- _What you will do_: Up to and including the line containing "1. Pyruvate +", set down each line of the entries below exactly, starting from the first, and leave out the rest.

- _Data provided_:
****

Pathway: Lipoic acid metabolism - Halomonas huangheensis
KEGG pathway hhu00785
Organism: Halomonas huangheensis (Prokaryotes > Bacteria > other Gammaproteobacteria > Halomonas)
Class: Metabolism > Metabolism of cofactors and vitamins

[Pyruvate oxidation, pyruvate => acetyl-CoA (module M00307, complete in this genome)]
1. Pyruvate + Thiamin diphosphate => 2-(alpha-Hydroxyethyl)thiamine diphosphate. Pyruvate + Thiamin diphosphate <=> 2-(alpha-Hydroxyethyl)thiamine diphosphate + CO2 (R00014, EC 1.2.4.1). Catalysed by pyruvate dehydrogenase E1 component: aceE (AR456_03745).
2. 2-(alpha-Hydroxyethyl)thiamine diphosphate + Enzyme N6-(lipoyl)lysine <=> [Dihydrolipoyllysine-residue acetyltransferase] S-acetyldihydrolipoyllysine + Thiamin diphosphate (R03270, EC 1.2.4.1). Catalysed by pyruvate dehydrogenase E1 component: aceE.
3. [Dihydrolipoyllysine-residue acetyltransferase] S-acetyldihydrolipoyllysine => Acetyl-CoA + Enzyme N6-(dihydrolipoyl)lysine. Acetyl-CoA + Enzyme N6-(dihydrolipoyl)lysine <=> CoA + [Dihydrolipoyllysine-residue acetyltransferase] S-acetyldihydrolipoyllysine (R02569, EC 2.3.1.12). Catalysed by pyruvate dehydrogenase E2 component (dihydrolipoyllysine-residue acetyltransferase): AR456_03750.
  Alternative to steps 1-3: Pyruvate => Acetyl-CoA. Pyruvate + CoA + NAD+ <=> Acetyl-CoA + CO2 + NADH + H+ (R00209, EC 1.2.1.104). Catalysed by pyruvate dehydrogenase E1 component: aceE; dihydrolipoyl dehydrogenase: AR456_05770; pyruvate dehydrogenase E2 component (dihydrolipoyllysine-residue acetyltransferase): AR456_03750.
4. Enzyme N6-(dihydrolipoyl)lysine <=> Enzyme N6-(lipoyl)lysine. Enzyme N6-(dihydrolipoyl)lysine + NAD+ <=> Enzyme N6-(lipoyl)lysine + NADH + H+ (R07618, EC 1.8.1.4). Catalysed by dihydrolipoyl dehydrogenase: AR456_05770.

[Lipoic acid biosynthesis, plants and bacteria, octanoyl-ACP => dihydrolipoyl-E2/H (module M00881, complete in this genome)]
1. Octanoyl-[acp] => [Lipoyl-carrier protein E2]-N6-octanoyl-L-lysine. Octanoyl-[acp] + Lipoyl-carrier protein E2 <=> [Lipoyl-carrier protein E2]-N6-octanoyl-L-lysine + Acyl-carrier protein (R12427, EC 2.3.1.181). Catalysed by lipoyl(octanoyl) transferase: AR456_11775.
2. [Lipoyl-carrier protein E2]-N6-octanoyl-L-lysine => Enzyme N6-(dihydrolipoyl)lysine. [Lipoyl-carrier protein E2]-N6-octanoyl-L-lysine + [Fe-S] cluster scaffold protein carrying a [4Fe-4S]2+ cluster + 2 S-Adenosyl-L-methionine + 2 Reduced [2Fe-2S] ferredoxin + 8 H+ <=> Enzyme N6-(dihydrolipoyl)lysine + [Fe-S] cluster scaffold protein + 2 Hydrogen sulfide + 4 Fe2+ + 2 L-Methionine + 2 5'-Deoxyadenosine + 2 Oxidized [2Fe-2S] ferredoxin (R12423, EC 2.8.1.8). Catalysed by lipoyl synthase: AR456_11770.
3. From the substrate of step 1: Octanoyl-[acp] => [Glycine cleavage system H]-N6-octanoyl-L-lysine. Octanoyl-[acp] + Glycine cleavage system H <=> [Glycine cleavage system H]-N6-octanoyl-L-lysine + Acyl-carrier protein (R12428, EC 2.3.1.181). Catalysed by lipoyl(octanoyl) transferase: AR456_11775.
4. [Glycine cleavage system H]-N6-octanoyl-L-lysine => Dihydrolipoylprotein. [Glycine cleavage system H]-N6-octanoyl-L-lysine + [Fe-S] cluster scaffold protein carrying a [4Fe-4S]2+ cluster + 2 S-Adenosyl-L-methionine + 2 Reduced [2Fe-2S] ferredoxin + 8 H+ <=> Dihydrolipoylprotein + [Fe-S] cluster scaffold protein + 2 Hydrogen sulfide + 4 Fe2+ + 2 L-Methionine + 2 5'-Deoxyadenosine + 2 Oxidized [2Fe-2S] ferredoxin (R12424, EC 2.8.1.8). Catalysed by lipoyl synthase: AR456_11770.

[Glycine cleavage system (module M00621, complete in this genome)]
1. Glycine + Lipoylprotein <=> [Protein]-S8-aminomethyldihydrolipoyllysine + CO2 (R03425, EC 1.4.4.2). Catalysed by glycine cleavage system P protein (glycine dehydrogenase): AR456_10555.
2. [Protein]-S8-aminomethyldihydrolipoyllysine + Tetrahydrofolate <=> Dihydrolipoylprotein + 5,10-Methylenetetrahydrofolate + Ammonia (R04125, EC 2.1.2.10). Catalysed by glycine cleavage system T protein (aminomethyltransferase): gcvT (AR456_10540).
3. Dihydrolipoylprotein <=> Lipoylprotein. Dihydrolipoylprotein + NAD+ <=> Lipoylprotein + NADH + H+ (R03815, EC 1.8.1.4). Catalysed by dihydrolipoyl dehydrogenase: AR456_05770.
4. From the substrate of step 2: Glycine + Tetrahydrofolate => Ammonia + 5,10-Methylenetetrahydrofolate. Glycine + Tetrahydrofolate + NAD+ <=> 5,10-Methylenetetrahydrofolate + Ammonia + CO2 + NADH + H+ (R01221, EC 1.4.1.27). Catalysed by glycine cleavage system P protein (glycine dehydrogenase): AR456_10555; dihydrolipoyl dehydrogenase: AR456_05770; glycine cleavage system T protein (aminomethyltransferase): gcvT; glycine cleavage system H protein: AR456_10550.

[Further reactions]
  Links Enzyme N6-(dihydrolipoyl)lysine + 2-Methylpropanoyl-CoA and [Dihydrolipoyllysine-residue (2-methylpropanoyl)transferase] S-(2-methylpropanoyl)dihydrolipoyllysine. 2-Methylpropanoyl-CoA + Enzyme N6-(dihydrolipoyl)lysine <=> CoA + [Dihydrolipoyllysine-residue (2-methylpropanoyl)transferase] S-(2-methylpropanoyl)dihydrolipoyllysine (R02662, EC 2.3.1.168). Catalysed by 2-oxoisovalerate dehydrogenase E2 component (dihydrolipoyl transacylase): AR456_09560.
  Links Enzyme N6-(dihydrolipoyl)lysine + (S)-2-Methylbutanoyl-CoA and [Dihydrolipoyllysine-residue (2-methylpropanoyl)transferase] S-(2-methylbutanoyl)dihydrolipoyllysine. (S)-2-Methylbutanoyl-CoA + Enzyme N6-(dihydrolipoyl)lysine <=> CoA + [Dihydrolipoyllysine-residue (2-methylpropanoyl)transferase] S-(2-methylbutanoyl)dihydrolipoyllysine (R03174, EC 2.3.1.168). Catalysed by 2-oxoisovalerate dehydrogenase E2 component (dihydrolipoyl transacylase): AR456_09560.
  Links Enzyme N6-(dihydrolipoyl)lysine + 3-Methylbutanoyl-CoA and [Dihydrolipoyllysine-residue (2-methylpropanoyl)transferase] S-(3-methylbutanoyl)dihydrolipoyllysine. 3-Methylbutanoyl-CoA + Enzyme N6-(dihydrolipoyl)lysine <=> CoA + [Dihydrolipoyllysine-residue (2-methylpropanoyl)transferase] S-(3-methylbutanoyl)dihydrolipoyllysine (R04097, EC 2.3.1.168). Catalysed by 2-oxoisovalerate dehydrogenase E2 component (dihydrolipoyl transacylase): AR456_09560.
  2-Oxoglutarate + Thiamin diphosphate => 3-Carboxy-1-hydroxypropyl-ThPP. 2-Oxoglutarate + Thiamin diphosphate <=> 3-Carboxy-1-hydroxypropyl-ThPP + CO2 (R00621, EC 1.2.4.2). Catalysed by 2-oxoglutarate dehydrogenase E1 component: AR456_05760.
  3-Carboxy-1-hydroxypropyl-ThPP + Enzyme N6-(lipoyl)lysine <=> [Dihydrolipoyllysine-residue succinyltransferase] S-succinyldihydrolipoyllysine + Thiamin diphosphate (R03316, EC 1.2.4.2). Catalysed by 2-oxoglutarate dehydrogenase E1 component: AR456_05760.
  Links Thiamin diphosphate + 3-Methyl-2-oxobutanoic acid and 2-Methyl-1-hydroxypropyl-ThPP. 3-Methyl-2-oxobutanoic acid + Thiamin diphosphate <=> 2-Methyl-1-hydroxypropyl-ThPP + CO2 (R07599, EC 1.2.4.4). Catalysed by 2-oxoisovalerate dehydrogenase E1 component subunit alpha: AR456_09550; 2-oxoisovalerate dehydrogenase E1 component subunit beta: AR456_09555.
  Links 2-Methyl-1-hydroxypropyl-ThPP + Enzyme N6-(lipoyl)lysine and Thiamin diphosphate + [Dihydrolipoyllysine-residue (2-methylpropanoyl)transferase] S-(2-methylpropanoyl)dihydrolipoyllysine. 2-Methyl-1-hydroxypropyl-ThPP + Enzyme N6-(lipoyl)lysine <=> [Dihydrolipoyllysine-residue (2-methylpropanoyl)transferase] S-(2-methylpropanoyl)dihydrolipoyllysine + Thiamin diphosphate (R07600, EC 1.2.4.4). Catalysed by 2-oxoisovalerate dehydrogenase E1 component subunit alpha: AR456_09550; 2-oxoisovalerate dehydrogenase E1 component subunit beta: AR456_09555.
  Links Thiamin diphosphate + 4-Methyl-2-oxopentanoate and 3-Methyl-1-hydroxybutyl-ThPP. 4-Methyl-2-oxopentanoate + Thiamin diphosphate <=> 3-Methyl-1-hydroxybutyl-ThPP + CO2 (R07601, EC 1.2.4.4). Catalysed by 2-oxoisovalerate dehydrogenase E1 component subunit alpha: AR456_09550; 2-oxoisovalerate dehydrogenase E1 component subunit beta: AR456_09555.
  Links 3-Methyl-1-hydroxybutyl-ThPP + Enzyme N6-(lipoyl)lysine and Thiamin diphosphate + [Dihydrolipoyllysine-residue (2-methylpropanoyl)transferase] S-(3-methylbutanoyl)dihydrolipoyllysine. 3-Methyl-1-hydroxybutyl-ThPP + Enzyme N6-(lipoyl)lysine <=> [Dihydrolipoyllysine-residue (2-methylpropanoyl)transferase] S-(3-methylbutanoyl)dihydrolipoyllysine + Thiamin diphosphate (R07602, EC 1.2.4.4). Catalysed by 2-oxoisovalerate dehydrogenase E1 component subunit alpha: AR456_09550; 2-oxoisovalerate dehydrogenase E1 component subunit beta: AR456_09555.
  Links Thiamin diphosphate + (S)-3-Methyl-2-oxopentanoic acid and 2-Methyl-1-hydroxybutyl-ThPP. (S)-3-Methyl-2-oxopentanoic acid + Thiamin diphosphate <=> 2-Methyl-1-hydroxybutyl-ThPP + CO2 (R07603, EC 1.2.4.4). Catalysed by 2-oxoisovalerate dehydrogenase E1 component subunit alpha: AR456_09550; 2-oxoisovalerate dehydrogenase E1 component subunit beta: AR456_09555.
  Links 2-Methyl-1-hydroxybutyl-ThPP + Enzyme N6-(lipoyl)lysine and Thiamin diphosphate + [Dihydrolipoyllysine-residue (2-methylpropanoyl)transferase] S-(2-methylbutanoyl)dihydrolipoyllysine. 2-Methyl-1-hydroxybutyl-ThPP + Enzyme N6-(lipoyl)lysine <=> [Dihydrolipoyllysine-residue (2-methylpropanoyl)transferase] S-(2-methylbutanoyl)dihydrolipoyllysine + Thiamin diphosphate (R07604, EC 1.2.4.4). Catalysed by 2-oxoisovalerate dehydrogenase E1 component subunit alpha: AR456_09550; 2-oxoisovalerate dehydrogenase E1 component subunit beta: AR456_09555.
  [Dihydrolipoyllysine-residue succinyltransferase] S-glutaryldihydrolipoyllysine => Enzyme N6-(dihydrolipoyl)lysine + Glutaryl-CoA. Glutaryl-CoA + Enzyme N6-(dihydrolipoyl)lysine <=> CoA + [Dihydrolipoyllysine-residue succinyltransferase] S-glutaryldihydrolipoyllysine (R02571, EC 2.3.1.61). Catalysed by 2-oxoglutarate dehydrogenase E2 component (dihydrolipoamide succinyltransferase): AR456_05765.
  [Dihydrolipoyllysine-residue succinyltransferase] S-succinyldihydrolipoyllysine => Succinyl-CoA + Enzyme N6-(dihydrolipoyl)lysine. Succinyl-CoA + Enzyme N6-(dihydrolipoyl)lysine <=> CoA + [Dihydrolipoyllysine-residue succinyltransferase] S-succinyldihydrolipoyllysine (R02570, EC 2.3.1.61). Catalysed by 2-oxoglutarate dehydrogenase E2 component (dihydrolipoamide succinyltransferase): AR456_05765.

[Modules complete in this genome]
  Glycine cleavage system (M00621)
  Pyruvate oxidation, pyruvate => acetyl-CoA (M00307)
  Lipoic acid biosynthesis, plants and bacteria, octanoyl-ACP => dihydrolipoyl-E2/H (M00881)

****

- _Finished task_:
Pathway: Lipoic acid metabolism - Halomonas huangheensis
KEGG pathway hhu00785
Organism: Halomonas huangheensis (Prokaryotes > Bacteria > other Gammaproteobacteria > Halomonas)
Class: Metabolism > Metabolism of cofactors and vitamins

[Pyruvate oxidation, pyruvate => acetyl-CoA (module M00307, complete in this genome)]
1. Pyruvate + Thiamin diphosphate => 2-(alpha-Hydroxyethyl)thiamine diphosphate. Pyruvate + Thiamin diphosphate <=> 2-(alpha-Hydroxyethyl)thiamine diphosphate + CO2 (R00014, EC 1.2.4.1). Catalysed by pyruvate dehydrogenase E1 component: aceE (AR456_03745).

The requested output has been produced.